The very next day, I stole a pen from my teacher. I stole a pile of notebooks. And on that April day, in a sandbox, sniffling, I began to write out all that you have read.
Sometimes I think of the wasp. The one that stung my Alice. Blond and banded like a tiger’s eye, living out its life in a hanging hive in South Park. Dead now, of course; squashed forty years ago. But I like to think that, while it lived, it watched sweet Alice through the parlor window. Day after day, it buzzed and murmured in its chamber, observing my gir
l as she read her bad novels, or did her hair, or sang aloud to the pier glass. It made no honey; it built no comb; it had no earthly purpose except to annoy, and should have been killed months ago, had the landlords been attentive. A worthless bug, but it loved her. It lived to watch her. And in its last days—for life is short for wasps—it closed up its home, stepped out from its lantern porch, dipped twice into the air, and fell at last into her life. It died, of course. A smear of brownish blood. It is a brave and stupid thing, a beautiful thing, to waste one’s life for love.
So I have confessed it all. Nothing has been said wrong, but as I try to read it over, I realize that nothing is quite right, either. I have left out a mole on Alice’s neck. And a scene of me and my wife in our new Oldsmobile, driving in the spray out by the ocean and laughing. And Hughie out in Kentucky, ringing a farmhouse bell to buy country ham, the clang of it resounding, and him standing there, delighted, surrounded by the echo of the endless hills. But let it be. I’ve put down as much life as I can bear.

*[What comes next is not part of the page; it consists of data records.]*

One subsystem of 2702.491 (emmamglass/bacterialvaginosis_interactions), a genome-scale metabolic model of Gardnerella vaginalis: 3 reactions and 2 genes.
The model file names no subsystems; reactions are grouped by the subsystem or pathway that their identifiers have in BiGG, VMH, KEGG or MetaCyc.

1. Valine--Pyruvate Aminotransferase, EC 2.6.1.66
   L-Valine + Pyruvate <-> 3-Methyl-2-oxobutanoate + L-Alanine  (cytosol)
   Genes: gva:HMPREF0424_0819

2. Acetolactate Synthase, EC 2.2.1.6
   Pyruvate + H+ + 2-Oxobutyrate <-> CO2 + 2-Aceto-2-hydroxybutanoate  (cytosol)
   Genes: gva:HMPREF0424_1043

3. (S)-2-acetolactate pyruvate-lyase (carboxylating), EC 2.2.1.6, 4.1.3.18
   2 Pyruvate + H+ -> CO2 + (2S)-2-hydroxy-2-methyl-3-oxobutanoate  (cytosol)
   Genes: gva:HMPREF0424_1043

Genes: gva:HMPREF0424_0819, gva:HMPREF0424_1043

Subsystem: Valine, leucine and isoleucine biosynthesis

Which leads us, at last, to the end. Here on his grave, scribbling out a few last words. Alice and Sammy are off in the tombstones, and now it is just the grass, and me, and the ants, and the man I murdered. By all rights, he should be buried in Colma beside his family, his son, but I wanted him to be buried here, and here he is, among the suicides and heathens and the clover. I’m sure he wouldn’t mind.
I know what I did. Every night I think of him—the first ordinary boy I ever saw, a son to me, a father, an old friend, the one person who loved me my whole life—every night I think of him. And when I do, the nerves are pulled from my body: a weed ripped out by its roots.
You may visit his headstone, if you wish. Far to the left, past the crowd of local Doones and an angel statue, in black granite. Hubert Alfred Dempsey. Navy lieutenant, Spanish-American War. Then his birth and death and the phrase: “A good friend here lies.” It does not say that once, when he was a boy, he used to eat paper.